Please give back, word for word, only the lines starting at the one containing "- DHH1 (DExD/H-box" and ending at the one containing "Identifier: DOID:0111474" within the material below.

··· EXCERPTED RECORDS

# cytoplasmic stress granule assembly

Organism: Candida albicans SC5314
Source: Gene Ontology annotations
Aspect: biological process
Evidence codes: IBA biological aspect of ancestor; IMP mutant phenotype

The aggregation, arrangement and bonding together of proteins and RNA molecules to form a cytoplasmic stress granule.

Genes annotated directly (2):
- EDC3 (Edc3p): acts upstream of or within, IMP PMID:22056521
- KEM1 (chromatin-binding exonuclease): acts upstream of or within, IMP PMID:22056521

Genes annotated directly: involved in, IBA (4):
- CAALFM_C106600WA (uncharacterized protein)
- CAALFM_C604290WA (uncharacterized protein)
- CAALFM_C300130CA (uncharacterized protein)
- DHH1 (DExD/H-box ATP-dependent RNA helicase)

Identifier: GO:0034063
Parent terms: is a membraneless organelle assembly
Disease: combined oxidative phosphorylation deficiency 1
Species: Homo sapiens
Database: Rat Genome Database disease ontology annotations
Description: A combined oxidative phosphorylation deficiency that has material basis in homozygous or compound heterozygous mutation in the GFM1 gene on chromosome 3q25.32.
Identifier: DOID:0111474
Synonyms: COXPD1; early fatal progressive hepatoencephalopathy; GFM1-RELATED CONDITION; hepatoencephalopathy due to combined oxidative phosphorylation defect type 1; hepatoencephalopathy due to COXPD1
Parent terms: is a autosomal recessive disease; is a combined oxidative phosphorylation deficiency; is a hepatic encephalopathy
Evidence codes: EXP inferred from experiment; IAGP association of genotype and phenotype; ISS sequence or structural similarity

Genes annotated directly (6):
- GFM1 (G elongation factor mitochondrial 1): EXP from CTD; IAGP from ClinVar; IAGP from OMIM; 13 more
- GFM2 (GTP dependent ribosome recycling factor mitochondrial GFM2): IAGP from ClinVar; IAGP from ClinVar PMID:28492532
- MRPL44 (mitochondrial ribosomal protein L44): IAGP from ClinVar PMID:25741868
- MRPS22 (mitochondrial ribosomal protein S22): IAGP from ClinVar PMID:25741868
- NARS2 (asparaginyl-tRNA synthetase 2, mitochondrial): IAGP from ClinVar PMID:25741868
- VARS2 (valyl-tRNA synthetase 2, mitochondrial): IAGP from ClinVar PMID:25741868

······

(REPLY TO THE EXERCISE):
- DHH1 (DExD/H-box ATP-dependent RNA helicase)

Identifier: GO:0034063
Parent terms: is a membraneless organelle assembly
Disease: combined oxidative phosphorylation deficiency 1
Species: Homo sapiens
Database: Rat Genome Database disease ontology annotations
Description: A combined oxidative phosphorylation deficiency that has material basis in homozygous or compound heterozygous mutation in the GFM1 gene on chromosome 3q25.32.
Identifier: DOID:0111474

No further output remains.